Last reviewed on RxList: 8/13/2018
Ifex Side Effects Center

Last reviewed on RxList 8/13/2018

Ifex (ifosfamide) is a cancer (antineoplastic) medication used to treat testicular cancer. Ifex is available in generic form. Common side effects of Ifex include:

  • nausea or vomiting (may be severe),
  • diarrhea,
  • stomach/abdominal pain,
  • loss of appetite,
  • injection site reactions (redness, pain, or swelling),
  • mouth sores, or
  • temporary hair loss.

Severe nausea, vomiting, and diarrhea may result in dehydration. See your doctor if you have symptoms of dehydration such as unusual decreased urination, unusual dry mouth/increased thirst, lack of tears, dizziness, lightheadedness, or pale/wrinkled skin. Tell your doctor if you have any serious side effects of Ifex including:

Ifex is administered intravenously at a dose of 1.2 g/m² per day for 5 consecutive days.

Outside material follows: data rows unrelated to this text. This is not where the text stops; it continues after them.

Staphylococcus aureus P1D8C2

Carbohydrate-active enzymes of this genome, by CAZy family (locus or protein name [GenBank protein]).
Taxonomy ID: 1280
Lineage: cellular organisms; Bacteria; Bacillati; Bacillota; Bacilli; Caryophanales; Staphylococcaceae; Staphylococcus
Glycoside Hydrolases (GH) in 15 proteins; GlycosylTransferases (GT) in 23 proteins; Polysaccharide Lyases (PL) in 1 proteins; Carbohydrate Esterases (CE) in 2 proteins; Carbohydrate-Binding Modules (CBM) in 6 proteins

GH1 (2): EFD72_11795 (LacG) [QGV53174.1]; EFD72_01395 [QGV51303.1]
GH13 (2): EFD72_07935 [QGV52510.1]; EFD72_02400 (TreC) [QGV51489.1]
GH32 (1): EFD72_10920 [QGV53024.1]
GH73 (4): EFD72_14320 [QGV53644.1]; EFD72_09375 [QGV52780.1]; EFD72_12420 [QGV53801.1]; EFD72_05115 [QGV51981.1]
GH170 (1): EFD72_00990 [QGV53721.1]
GHnc (5): EFD72_13885 [QGV53563.1]; EFD72_00535 [QGV53715.1]; EFD72_07575 [QGV52439.1]; EFD72_11270 [QGV53081.1]; EFD72_10570 [QGV52960.1]
GT2 (6): EFD72_10810 [QGV53005.1]; EFD72_03725 [QGV51720.1]; EFD72_14430 (PgaC) [QGV53665.1]; EFD72_01350 [QGV51296.1]; EFD72_13855 [QGV53558.1]; EFD72_03395 [QGV51655.1]
GT4 (8): EFD72_00840 [QGV51206.1]; EFD72_02995 [QGV51583.1]; EFD72_00825 [QGV51203.1]; EFD72_14340 (GtfA) [QGV53648.1]; EFD72_03000 [QGV51584.1]; EFD72_07335 (BshA) [QGV52394.1]; EFD72_05020 (fragment) [QGV51962.1]; EFD72_00685 [QGV51177.1]
GT8 (1): EFD72_14335 (GtfB) [QGV53647.1]
GT26 (1): EFD72_03375 [QGV51651.1]
GT28 (2): EFD72_04910 [QGV51945.1]; EFD72_07130 [QGV52354.1]
GT51 (3): EFD72_10095 [QGV52876.1]; EFD72_07295 [QGV52386.1]; EFD72_09135 [QGV52735.1]
GT119 (2): EFD72_05430 [QGV52042.1]; EFD72_11200 [QGV53070.1]
PL8 (1): EFD72_11865 [QGV53187.1]
CE4 (1): EFD72_14440 (IcaB) [QGV53667.1]
CE9 (1): EFD72_03710 (NagA) [QGV51717.1]
CBM50 (4): EFD72_04020 [QGV51777.1]; EFD72_00580 (SpA) [QGV51156.1]; EFD72_07465 (EbpS) [QGV52418.1]; EFD72_06175 [QGV52176.1]
CBM50+CBM50 (1): EFD72_03525 [QGV51681.1]
CBM50+CBM50+CBM50 (1): EFD72_02345 [QGV51479.1]
- 3 H+ [periplasm] + L-Malate [periplasm] -> 3 H+ [cytosol] + L-Malate [cytosol]. Malate transport via proton symport (3 H) (periplasm), encoded by WP_013173703.1.
- Methanol [periplasm] <-> Methanol [cytosol]. Methanol reversible transport via diffusion (periplasm), encoded by spontaneous.
- ATP [cytosol] + H2O [cytosol] + Methanesulfonate [periplasm] -> ADP [cytosol] + H+ [cytosol] + Methanesulfonate [cytosol] + Phosphate [cytosol]. Methanesulfonate transport via ABC system (periplasm), encoded by WP_013173613.1 and WP_013173614.1 and WP_013173615.1.
- Formate [cytosol] + Oxalate [periplasm] <-> Oxalate [cytosol] + Formate [periplasm]. Oxalate:Formate antiporter (periplasm), encoded by WP_013172985.1.
- ATP [cytosol] + H2O [cytosol] + 1,2-didodecanoyl-sn-glycerol 3-phosphate [cytosol] -> ADP [cytosol] + H+ [cytosol] + Phosphate [cytosol] + 1,2-didodecanoyl-sn-glycerol 3-phosphate [periplasm]. Phosphatidate transport via ABC system (n-C12:0, periplasm), encoded by WP_013172615.1 or WP_013173637.1.
- ATP [cytosol] + H2O [cytosol] + 1,2-ditetradecanoyl-sn-glycerol 3-phosphate [cytosol] -> ADP [cytosol] + H+ [cytosol] + Phosphate [cytosol] + 1,2-ditetradecanoyl-sn-glycerol 3-phosphate [periplasm]. Phosphatidate transport via ABC system (n-C14:0, periplasm), encoded by WP_013172615.1 or WP_013173637.1.
- ATP [cytosol] + H2O [cytosol] + 1,2-ditetradec-7-enoyl-sn-glycerol 3-phosphate [cytosol] -> ADP [cytosol] + H+ [cytosol] + Phosphate [cytosol] + 1,2-ditetradec-7-enoyl-sn-glycerol 3-phosphate [periplasm]. Phosphatidate transport via ABC system (n-C14:1, periplasm), encoded by WP_013172615.1 or WP_013173637.1.
- ATP [cytosol] + H2O [cytosol] + 1,2-dihexadecanoyl-sn-glycerol 3-phosphate [cytosol] -> ADP [cytosol] + H+ [cytosol] + Phosphate [cytosol] + 1,2-dihexadecanoyl-sn-glycerol 3-phosphate [periplasm]. Phosphatidate transport via ABC system (n-C16:0, periplasm), encoded by WP_013172615.1 or WP_013173637.1.
- ATP [cytosol] + H2O [cytosol] + 1,2-dihexadec-9-enoyl-sn-glycerol 3-phosphate [cytosol] -> ADP [cytosol] + H+ [cytosol] + Phosphate [cytosol] + 1,2-dihexadec-9-enoyl-sn-glycerol 3-phosphate [periplasm]. Phosphatidate transport via ABC system (n-C16:1, periplasm), encoded by WP_013172615.1 or WP_013173637.1.
- ATP [cytosol] + H2O [cytosol] + 1,2-dioctadecanoyl-sn-glycerol 3-phosphate [cytosol] -> ADP [cytosol] + H+ [cytosol] + Phosphate [cytosol] + 1,2-dioctadecanoyl-sn-glycerol 3-phosphate [periplasm]. Phosphatidate transport via ABC system (n-C18:0, periplasm), encoded by WP_013172615.1 or WP_013173637.1.
- ATP [cytosol] + H2O [cytosol] + 1,2-dioctadec-11-enoyl-sn-glycerol 3-phosphate [cytosol] -> ADP [cytosol] + H+ [cytosol] + Phosphate [cytosol] + 1,2-dioctadec-11-enoyl-sn-glycerol 3-phosphate [periplasm]. Phosphatidate transport via ABC system (n-C18:1, periplasm), encoded by WP_013172615.1 or WP_013173637.1.
- ATP [cytosol] + H2O [cytosol] + Phosphatidylethanolamine (didodecanoyl, n-C12:0) [cytosol] -> ADP [cytosol] + H+ [cytosol] + Phosphate [cytosol] + Phosphatidylethanolamine (didodecanoyl, n-C12:0) [periplasm]. Phosphatidylethanolamine transport via ABC system (n-C12:0, periplasm), encoded by WP_013172615.1 or WP_013173637.1.
- ATP [cytosol] + H2O [cytosol] + Phosphatidylethanolamine (ditetradecanoyl, n-C14:0) [cytosol] -> ADP [cytosol] + H+ [cytosol] + Phosphate [cytosol] + Phosphatidylethanolamine (ditetradecanoyl, n-C14:0) [periplasm]. Phosphatidylethanolamine transport via ABC system (n-C14:0, periplasm), encoded by WP_013172615.1 or WP_013173637.1.
- ATP [cytosol] + H2O [cytosol] + Phosphatidylethanolamine (ditetradec-7-enoyl, n-C14:1) [cytosol] -> ADP [cytosol] + H+ [cytosol] + Phosphate [cytosol] + Phosphatidylethanolamine (ditetradec-7-enoyl, n-C14:1) [periplasm]. Phosphatidylethanolamine transport via ABC system (n-C14:1, periplasm), encoded by WP_013172615.1 or WP_013173637.1.
- ATP [cytosol] + H2O [cytosol] + Phosphatidylethanolamine (dihexadecanoyl, n-C16:0) [cytosol] -> ADP [cytosol] + H+ [cytosol] + Phosphate [cytosol] + Phosphatidylethanolamine (dihexadecanoyl, n-C16:0) [periplasm]. Phosphatidylethanolamine transport via ABC system (n-C16:0, periplasm), encoded by WP_013172615.1 or WP_013173637.1.
- ATP [cytosol] + H2O [cytosol] + Phosphatidylethanolamine (dioctadecanoyl, n-C18:0) [cytosol] -> ADP [cytosol] + H+ [cytosol] + Phosphate [cytosol] + Phosphatidylethanolamine (dioctadecanoyl, n-C18:0) [periplasm]. Phosphatidylethanolamine transport via ABC system (n-C18:0, periplasm), encoded by WP_013172615.1 or WP_013173637.1.
- ATP [cytosol] + H2O [cytosol] + Phosphatidylethanolamine (dioctadec-11-enoyl, n-C18:1) [cytosol] -> ADP [cytosol] + H+ [cytosol] + Phosphate [cytosol] + Phosphatidylethanolamine (dioctadec-11-enoyl, n-C18:1) [periplasm]. Phosphatidylethanolamine transport via ABC system (n-C18:1, periplasm), encoded by WP_013172615.1 or WP_013173637.1.
- ATP [cytosol] + H2O [cytosol] + Phosphatidylglycerol (didodecanoyl, n-C12:0) [cytosol] -> ADP [cytosol] + H+ [cytosol] + Phosphate [cytosol] + Phosphatidylglycerol (didodecanoyl, n-C12:0) [periplasm]. Phosphatidylglycerol transport via ABC system (n-C12:0, periplasm), encoded by WP_013172615.1 or WP_013173637.1.
- ATP [cytosol] + H2O [cytosol] + Phosphatidylglycerol (ditetradecanoyl, n-C14:0) [cytosol] -> ADP [cytosol] + H+ [cytosol] + Phosphate [cytosol] + Phosphatidylglycerol (ditetradecanoyl, n-C14:0) [periplasm]. Phosphatidylglycerol transport via ABC system (n-C14:0, periplasm), encoded by WP_013172615.1 or WP_013173637.1.
- ATP [cytosol] + H2O [cytosol] + Phosphatidylglycerol (ditetradec-7-enoyl, n-C14:1) [cytosol] -> ADP [cytosol] + H+ [cytosol] + Phosphate [cytosol] + Phosphatidylglycerol (ditetradec-7-enoyl, n-C14:1) [periplasm]. Phosphatidylglycerol transport via ABC system (n-C14:1, periplasm), encoded by WP_013172615.1 or WP_013173637.1.
- ATP [cytosol] + H2O [cytosol] + Phosphatidylglycerol (dihexadecanoyl, n-C16:0) [cytosol] -> ADP [cytosol] + H+ [cytosol] + Phosphate [cytosol] + Phosphatidylglycerol (dihexadecanoyl, n-C16:0) [periplasm]. Phosphatidylglycerol transport via ABC system (n-C16:0, periplasm), encoded by WP_013172615.1 or WP_013173637.1.
- ATP [cytosol] + H2O [cytosol] + Phosphatidylglycerol (dihexadec-9-enoyl, n-C16:1) [cytosol] -> ADP [cytosol] + H+ [cytosol] + Phosphate [cytosol] + Phosphatidylglycerol (dihexadec-9-enoyl, n-C16:1) [periplasm]. Phosphatidylglycerol transport via ABC system (n-C16:1, periplasm), encoded by WP_013172615.1 or WP_013173637.1.
- ATP [cytosol] + H2O [cytosol] + Phosphatidylglycerol (dioctadecanoyl, n-C18:0) [cytosol] -> ADP [cytosol] + H+ [cytosol] + Phosphate [cytosol] + Phosphatidylglycerol (dioctadecanoyl, n-C18:0) [periplasm]. Phosphatidylglycerol transport via ABC system (n-C18:0, periplasm), encoded by WP_013172615.1 or WP_013173637.1.
- ATP [cytosol] + H2O [cytosol] + Phosphatidylglycerol (dioctadec-11-enoyl, n-C18:1) [cytosol] -> ADP [cytosol] + H+ [cytosol] + Phosphate [cytosol] + Phosphatidylglycerol (dioctadec-11-enoyl, n-C18:1) [periplasm]. Phosphatidylglycerol transport via ABC system (n-C18:1, periplasm), encoded by WP_013172615.1 or WP_013173637.1.
- ATP [cytosol] + H2O [cytosol] + Phosphatidylglycerophosphate (didodecanoyl, n-C12:0) [cytosol] -> ADP [cytosol] + H+ [cytosol] + Phosphate [cytosol] + Phosphatidylglycerophosphate (didodecanoyl, n-C12:0) [periplasm]. Phosphatidylglycerophosphate transport via ABC system (n-C12:0, periplasm), encoded by WP_013172615.1 or WP_013173637.1.
- ATP [cytosol] + H2O [cytosol] + Phosphatidylglycerophosphate (ditetradecanoyl, n-C14:0) [cytosol] -> ADP [cytosol] + H+ [cytosol] + Phosphate [cytosol] + Phosphatidylglycerophosphate (ditetradecanoyl, n-C14:0) [periplasm]. Phosphatidylglycerophosphate transport via ABC system (n-C14:0, periplasm), encoded by WP_013172615.1 or WP_013173637.1.
- ATP [cytosol] + H2O [cytosol] + Phosphatidylglycerophosphate (ditetradec-7-enoyl, n-C14:1) [cytosol] -> ADP [cytosol] + H+ [cytosol] + Phosphate [cytosol] + Phosphatidylglycerophosphate (ditetradec-7-enoyl, n-C14:1) [periplasm]. Phosphatidylglycerophosphate transport via ABC system (n-C14:1, periplasm), encoded by WP_013172615.1 or WP_013173637.1.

Treatment is repeated every 3 weeks or after recovery from hematologic toxicity. Ifex may interact with "live" vaccines. Tell your doctor all medications and supplements you use. Ifex is not recommended for use during pregnancy. It may harm a fetus. If you become pregnant or think you may be pregnant, tell your doctor. Both males and females using this drug should use birth control (e.g., birth control pills, condoms) during treatment. Consult your doctor to discuss birth control. This medication passes into breast milk and may have undesirable effects on a nursing infant. Breastfeeding is not recommended while using this drug.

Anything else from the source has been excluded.